Souveraineté numérique: face aux big tech, l'urgence d'un Tech New Deal d'avenir

À Bruxelles un texte important est en cours d’élaboration, le Digital Markets Act. Sera-t-il suffisant ? L’absence de politique industrielle numérique, le retard technologique accumulé, les transferts de souveraineté massifs appellent à la mise en place d'un Tech New Deal robuste, occasion de repenser le rôle et la mission de l'Etat à l'ère numérique.

Depuis environ une dizaine d’années, le concept de souveraineté numérique a pris une place croissante dans le débat public. L’année 2013 marque la prise de conscience du grand public sur ce sujet grâce à la publication du rapport « L’Union européenne, colonie du monde numérique ? »[1] qui mettait déjà en exergue les processus en cours de « vassalisation technologique ». L’intensification du débat est devenue particulièrement saillante au cours de l’année 2020 suite à l’explosion des usages via des plateformes numériques pour l’essentiel américaines, effet d’aubaine occasionné par le confinement imposé d’une crise sanitaire majeure.

L’enjeu de souveraineté numérique relève surtout du politique : le pouvoir des Big Tech, GAFAM en premier lieu, concurrence frontalement les prérogatives régaliennes et sociales des Etats.
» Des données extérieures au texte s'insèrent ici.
Redox homeostasis > thiol-based redox regulation > peroxiredoxin activities > 1-Cys peroxiredoxin (1-CysPrx)
Miscanthus sinensis, MapMan bin assignment (PLAZA 5.0)

Identifier: 10.4.2.3
Parent terms: is a Redox homeostasis > thiol-based redox regulation > peroxiredoxin activities

Genes assigned to this bin (2):
- Misin03G363600
- Misin03G362900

En réaction à la déstabilisation en cours des équilibres, l’Union Européenne a opté pour une posture éthique doublée de mesures régulationnistes punitives à l’encontre des méta-plateformes américaines ou des géants télécom chinois. À Bruxelles, un texte important pour l'économie numérique est d’ailleurs en cours de finalisation, le Digital Markets Act. Le projet de loi qui sera présenté en décembre 2020 veut à la fois s'attaquer à la domination des géants du numérique et à leurs obligations en matière de modération. A ce stade de retard technologique de l’Europe en général et de la France en particulier, ces mesures sont nécessaires mais pas suffisantes.
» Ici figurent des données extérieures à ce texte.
# Pentose and glucuronate interconversions - Thioalkalivibrio paradoxus
KEGG pathway tti00040
Organism: Thioalkalivibrio paradoxus (Prokaryotes > Bacteria > other Gammaproteobacteria > Thioalkalivibrio)
Class: Metabolism > Carbohydrate metabolism

## Reactions
UDP-glucose <=> UDP-glucuronate. UDP-glucose + H2O + 2 NAD+ <=> UDP-glucuronate + 2 NADH + 2 H+ (R00286, EC 1.1.1.22). Catalysed by UDPglucose 6-dehydrogenase: THITH_00415.
D-Glucose 1-phosphate => UDP-glucose. UTP + D-Glucose 1-phosphate <=> Diphosphate + UDP-glucose (R00289, EC 2.7.7.9). Catalysed by UTP--glucose-1-phosphate uridylyltransferase: THITH_07995.
2,5-Dioxopentanoate => 2-Oxoglutarate. 2,5-Dioxopentanoate + NAD+ + H2O <=> 2-Oxoglutarate + NADH + H+ (R11768, EC 1.2.1.-). Catalysed by alpha-ketoglutaric semialdehyde dehydrogenase: THITH_09490.
D-Ribulose 5-phosphate <=> D-Xylulose 5-phosphate (R01529, EC 5.1.3.1). Catalysed by ribulose-phosphate 3-epimerase: THITH_15885.
D-Ribulose <=> D-Ribulose 5-phosphate. ATP + D-Ribulose <=> ADP + D-Ribulose 5-phosphate (R01526, EC 2.7.1.47). Catalysed by D-ribulokinase: THITH_09600.
D-Ribulose 1-phosphate <=> Glycerone phosphate + Glycolaldehyde (R12696, EC 4.1.2.17). Catalysed by L-fuculose-phosphate aldolase: THITH_01730.
Ligand: hbegfb
Organism: Danio rerio

Receptors in cell-cell communication lists:
- egfra: listed by CellChatDB; EGF signalling; secreted signaling; KEGG: mmu04012
- egfra+erbb2: listed by CellChatDB; EGF signalling; secreted signaling; KEGG: mmu04012
- erbb2+erbb4a: listed by CellChatDB; EGF signalling; secreted signaling; KEGG: mmu04012
- erbb2+erbb4b: listed by CellChatDB; EGF signalling; secreted signaling; KEGG: mmu04012
- erbb2+si:ch73-383l1.1: listed by CellChatDB; EGF signalling; secreted signaling; KEGG: mmu04012
- erbb4a: listed by CellChatDB; EGF signalling; secreted signaling; KEGG: mmu04012
- erbb4b: listed by CellChatDB; EGF signalling; secreted signaling; KEGG: mmu04012
- si:ch73-383l1.1: listed by CellChatDB; EGF signalling; secreted signaling; KEGG: mmu04012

On ne saurait en effet construire une vision politique en étant simplement « contre ». La question de la souveraineté ne peut être résolue qu’en comprenant les raisons de son éclatement, qu’en maitrisant le modèle économique et politique inédit des plateformes numériques. Du point de vue économique, le système numérique dépasse largement le néolibéralisme classique. Du point de vue politique, il disrupte structurellement le concept d’Etat-nation westphalien. Les concepts de « marché libre » et de « souveraineté totale » doivent être réinvestis à l’aune des changements de modèle de gouvernance mondiale post-westphalienne. En somme, ce début du XXème siècle signe la fin des dogmes hérités du siècle précédent, affectant au passage la liberté d'autodétermination des citoyens.

LA FIN DES DOGMES DU XXème SIECLE : UN NOUVEAU PARADIGME ET UNE EUROPE TATONNANTE

En l’espace de quelques années, l’enjeu de souveraineté numérique est devenu une question politique préoccupante. A juste titre puisque la France fait office de bonne élève en matière de « désouverainisation ». L’explication tient à de laborieux processus de transformation de l’Etat et une culture de l’administration et des institutions encore trop éloignée de l’innovation et de l’agilité.
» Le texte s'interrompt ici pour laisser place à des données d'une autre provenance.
Organism: Beta vulgaris
Source: MapMan bin assignment (PLAZA 5.0)

Factor (1):
EL10Ac9g21763

Factor (1):
EL10Ac4g08059

MapMan bin: Photosynthesis > photophosphorylation > cytochrome b6/f complex > assembly > CCS cytochrome f/c6 maturation system (system II)
Identifier: 1.1.2.9.2
Parent terms: is a Photosynthesis > photophosphorylation > cytochrome b6/f complex > assembly
Child terms with annotated genes: Photosynthesis > photophosphorylation > cytochrome b6/f complex > assembly > CCS cytochrome f/c6 maturation system (system II) > assembly factor (Ccs1/CcsB) (1); Photosynthesis > photophosphorylation > cytochrome b6/f complex > assembly > CCS cytochrome f/c6 maturation system (system II) > assembly factor (Ccs5/CcdA) (1)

Mais la désynchronisation d’un Etat lourd dans un monde hyper-liquide devient anachronisme lorsqu’une simple problématique de transformation numérique (le « comment ») cache en réalité une difficulté conceptuelle à comprendre le modèle géopolitique et économique inédit de la donnée (le « pourquoi »). Modèle qui a profondément modifié les règles du jeu international, fait voler en éclats les souverainetés nationales, mis fin au libre marché. L’économie numérique a dépassé la seule logique (néo-)libérale. Les concepts de « marché libre » et de « souveraineté totale » doivent être réinvestis à l’aune de ces changements de paradigme.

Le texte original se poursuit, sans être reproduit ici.